Multivalent Chelators for Probing Protein Interactions and Conformations


Annett Reichel, Jennifer Strunk, Suman Lata, Dirk Schaible, and Jacob Piehler

Institute of Biochemistry, Biocenter, Johann Wolfgang Goethe-University, Max-von-Laue-Str. 9, 60438 Frankfurt a.M., Germany

e-mail: j.piehler@em.uni-frankfurt.de

URL: http://www.biochem.uni-frankfurt.de/piehler/index.html

 

Probing protein function such as interactions with other proteins or conformational changes requires tools for site-specific modification.

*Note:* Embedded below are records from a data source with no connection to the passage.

Organism: Rattus norvegicus
Source: Rat Genome Database Pathway Ontology annotations
Evidence codes: IEA electronic annotation

Genes annotated directly (2):
- Nudc (nuclear distribution C, dynein complex regulator): IEA
- Plk1 (polo-like kinase 1): IEA

Pathway: M phase pathway
The series of events underlying mitosis (M phase), in turn comprised of several phases, involving nuclear division and cytokinesis and resulting in the formation of two daughter cells.
Identifier: PW:0000092
Parent terms: part of cell cycle pathway, mitotic
Gene set: nuclear import (GO:0051170)
Species: Drosophila melanogaster
Database: FlyEnrichr library GO Biological Process 2018
Set type: genes annotated to a Gene Ontology biological process

Genes (40):
- cdm (cadmus)
- CG10286 (uncharacterized protein)
- CG10950 (uncharacterized protein)
- CG14712 (uncharacterized protein)
- chinmo (Chronologically inappropriate morphogenesis)
- Cse1 (Chromosome segregation 1)
- Fs(2)Ket (Female sterile (2) Ketel)
- Gp210 (Glycoprotein 210 kDa)
- Impbeta11 (Importin beta11)
- Ipo9 (Importin 9)
- lwr (lesswright)
- mbo (members only)
- msk (moleskin)
- Ntf-2 (Nuclear transport factor-2)
- Ntf-2r (Nuclear transport factor-2-related)
- Nup107 (Nucleoporin 107kD)
- Nup133 (Nucleoporin 133kD)
- Nup153 (Nucleoporin 153kD)
- Nup154 (Nucleoporin 154kD)
- Nup160 (Nucleoporin 160kD)
- Nup188 (Nucleoporin 188kDa)
- Nup205 (Nucleoporin 205kD)
- Nup214 (Nucleoporin 214kD)
- Nup358 (Nucleoporin 358kD)
- Nup50 (Nucleoporin 50kD)
- Nup54 (Nucleoporin 54kD)
- Nup62 (Nucleoporin 62kD)
- Nup75 (Nucleoporin 75kD)
- Nup93-1 (Nucleoporin 93kD-1)
- Nup93-2 (Nucleoporin 93kD-2)
- Nup98-96 (Nucleoporin 98-96kD)
- Nxt1 (NTF2-related export protein 1)
- Ran (Ran)
- Ran-like (Ran-like)
- Ras85D (Ras oncogene at 85D)
- Sec13 (Secretory 13)
- Sumo (Small ubiquitin like modifier)
- tim (timeless)
- Tnpo (Transportin)
- Tnpo-SR (Transportin-Serine/Arginine rich)
Organism: Homo sapiens
Source: Human Phenotype Ontology gene annotations
Further genes annotated only to more specific terms: 739

Genes with this phenotype in their diseases (239):
- CLCN7: Albers-Schönberg osteopetrosis (ORPHA:53, frequent); Intermediate osteopetrosis (ORPHA:210110, very rare)
- EHMT1: Kleefstra syndrome due to a point mutation (ORPHA:261652, very rare)
- TFAP2A: branchiooculofacial syndrome (OMIM:113620)
- THOC6: THOC6-related developmental delay-microcephaly-facial dysmorphism syndrome (ORPHA:363444, very frequent)
- ATRX: X-linked alpha-thalassemia-intellectual disability syndrome (ORPHA:847, occasional)
- CHD6: Hallermann-Streiff syndrome (ORPHA:2108, very frequent)
- RAI1: Smith-Magenis syndrome (ORPHA:819, very frequent); Smith-Magenis syndrome (OMIM:182290, 25/46)
- KMT2C (lysine methyltransferase 2C): Kleefstra syndrome due to a point mutation (ORPHA:261652, very rare)
- KRT5: Epidermolysis bullosa simplex with mottled pigmentation (ORPHA:79397, occasional); Autosomal dominant generalized epidermolysis bullosa simplex, intermediate form (ORPHA:79399, occasional)
- WNK3: Prieto syndrome (OMIM:309610)
- GLI1: Ellis-Van Creveld syndrome (ORPHA:289, very frequent)
- KDF1: Autosomal dominant hypohidrotic ectodermal dysplasia (ORPHA:1810, very frequent)
- POC1A: short stature-onychodysplasia-facial dysmorphism-hypotrichosis syndrome (OMIM:614813, occasional)
- PEX6: Deafness-enamel hypoplasia-nail defects syndrome (ORPHA:3220, very frequent)
- NHS: Nance-Horan syndrome (ORPHA:627, very frequent)
- FGFR2: Lacrimoauriculodentodigital syndrome (ORPHA:2363, very frequent)
- POLR1C: leukodystrophy, hypomyelinating, 11 (OMIM:616494, 3/8); Treacher-Collins syndrome (ORPHA:861, frequent)
- INPP4A: neurodevelopmental disorder with growth impairment, quadriparesis, and poor or absent speech (OMIM:621354, 5/5)
- CREBBP: Menke-Hennekam syndrome (ORPHA:592574, frequent)
- PNPLA6: Trichomegaly-retina pigmentary degeneration-dwarfism syndrome (ORPHA:3363, occasional)
- RSPRY1: Progressive spondyloepimetaphyseal dysplasia-short stature-short fourth metatarsals-intellectual disability syndrome (ORPHA:457395, frequent)
- FGF10: Lacrimoauriculodentodigital syndrome (ORPHA:2363, very frequent)
- POF1B: premature ovarian failure 2B (OMIM:300604, 2/5)
- TCOF1: Treacher-Collins syndrome (ORPHA:861, frequent)
- JMJD1C: 22q11.2 deletion syndrome (ORPHA:567, frequent)
- NHP2: Dyskeratosis congenita (ORPHA:1775, frequent)
- TBC1D32: orofaciodigital syndrome IX (OMIM:258865)
- TRPV3: Mutilating palmoplantar keratoderma with periorificial keratotic plaques (ORPHA:659, frequent)
- YY1: Gabriele-de Vries syndrome (ORPHA:506358, occasional); Gabriele de Vries syndrome (OMIM:617557, 2/10)
- MAF: Ayme-Gripp syndrome (OMIM:601088, 6/15)
- ERCC5: Xeroderma pigmentosum (ORPHA:910, very frequent)
- TNFRSF11A: Juvenile Paget disease (ORPHA:2801, very frequent)
- PROK2: Normosmic congenital hypogonadotropic hypogonadism (ORPHA:432, occasional)
- NGF: Hereditary sensory and autonomic neuropathy type 5 (ORPHA:64752, frequent)
- MECP2: Rett syndrome (OMIM:312750)
- KCNJ5: Andersen-Tawil syndrome (ORPHA:37553, frequent)
- EDAR: Autosomal dominant hypohidrotic ectodermal dysplasia (ORPHA:1810, very frequent)
- LBR: Pelger-Huet anomaly (OMIM:169400, 1/1)
- CHD7: Normosmic congenital hypogonadotropic hypogonadism (ORPHA:432, occasional)
- HBB: Beta-thalassemia major (ORPHA:231214, frequent); Unstable beta globin chain variant disease (ORPHA:231226, occasional)
- ARVCF: 22q11.2 deletion syndrome (ORPHA:567, frequent)
- KMT2D: Kabuki syndrome (ORPHA:2322, frequent); Kabuki syndrome 1 (OMIM:147920)
- STAT3: STAT3-related early-onset multisystem autoimmune disease (OMIM:615952, 2/5); Autosomal dominant hyper-IgE syndrome due to STAT3 deficiency (ORPHA:2314, frequent)
- FGF23: autosomal dominant hypophosphatemic rickets (OMIM:193100)
- TP53RK: Galloway-Mowat syndrome (ORPHA:2065, occasional)
- CDSN: Hypotrichosis simplex of the scalp (ORPHA:90368)
- KCNJ2: Andersen-Tawil syndrome (ORPHA:37553, frequent)
- PIGT: multiple congenital anomalies-hypotonia-seizures syndrome 3 (OMIM:615398)
- YRDC: Galloway-Mowat syndrome (ORPHA:2065, occasional)
- ZNF469: Brittle cornea syndrome (ORPHA:90354, occasional)
- DDB2: Xeroderma pigmentosum (ORPHA:910, very frequent)
- PLEC: PLEC-related intermediate epidermolysis bullosa simplex without extracutaneous involvement (ORPHA:79401, occasional)
- VPS13B: Cohen syndrome (ORPHA:193, very frequent)
- EVC: Ellis-Van Creveld syndrome (ORPHA:289, very frequent); Acrofacial dysostosis, Weyers type (ORPHA:952, very frequent)
- MED12: Lujan-Fryns syndrome (ORPHA:776, occasional)
- CA2: Osteopetrosis with renal tubular acidosis (ORPHA:2785, frequent)
- FGF17: Normosmic congenital hypogonadotropic hypogonadism (ORPHA:432, occasional)
- CTSK: Pycnodysostosis (ORPHA:763, frequent)
- MSX1: Hypodontia-dysplasia of nails syndrome (ORPHA:2228, very frequent)
- WDR19: Cranioectodermal dysplasia (ORPHA:1515, very frequent)
- AIP: Acromegaly (ORPHA:963, frequent)
- GJB6: KID syndrome (ORPHA:477, frequent); Clouston syndrome (OMIM:129500)
- TBCE: Sanjad-Sakati syndrome (ORPHA:2323, frequent)
- CFAP418: bardet-biedl syndrome 21 (OMIM:617406)
- NHLH2: Normosmic congenital hypogonadotropic hypogonadism (ORPHA:432, occasional)
- TENT5A: osteogenesis imperfecta, type 18 (OMIM:617952, very rare)
- KRT14: Naegeli-Franceschetti-Jadassohn syndrome (ORPHA:69087, frequent); Epidermolysis bullosa simplex with mottled pigmentation (ORPHA:79397, occasional); Autosomal dominant generalized epidermolysis bullosa simplex, intermediate form (ORPHA:79399, occasional)
- ROR2: Autosomal recessive Robinow syndrome (ORPHA:1507, very frequent)
- EXT1: Trichorhinophalangeal syndrome type 2 (ORPHA:502, occasional)
- PIK3C2A: Oculoskeletodental syndrome (ORPHA:557003, frequent)
- POLR3A: Wiedemann-Rautenstrauch syndrome (ORPHA:3455, frequent)
- SNAP29: CEDNIK syndrome (ORPHA:66631, occasional)
- MAP2K1: cardiofaciocutaneous syndrome 1 (OMIM:115150)
- ATP6V1B2: Autosomal dominant deafness-onychodystrophy syndrome (ORPHA:79499, frequent); DOORS syndrome (ORPHA:79500, occasional)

We have engineered supramolecular entities containing 2-4 nitrilotriacetic acid (NTA) moieties, which bind oligohistidine tags with high affinity and stability. Stable and stoichiometric labeling of histidine-tagged proteins was achieved by tris- and tetrakis-NTA, enabling for versatile application in functional proteins analysis. Here, we demonstrate functional immobilization of proteins on membranes for exploring lateral protein interactions in cytokine receptor assembly. We present versatile assays for probing the binding affinities and the interaction kinetics by making use of site-specific tethering proteins onto the membrane. Furthermore, tris-NTA was employed for non-covalent labeling of proteins with different fluorescence dyes. Using these tools for site-specific dual color labeling we explored the conformation dynamics and ligand-induced conformational changes of proteins by Förster resonance energy transfer (FRET). Tris-NTA/fluorophore conjugates were employed for site-specifically incorporating a FRET acceptor into the protein in situ. Thus, the efficiencies of intramolecular FRET were quantified reliably, and ligand-induced conformational changes were probed by changes in fluorescence intensity and life-time. Furthermore, the conformational dynamics of the protein was followed by fluorescence correlation spectroscopy.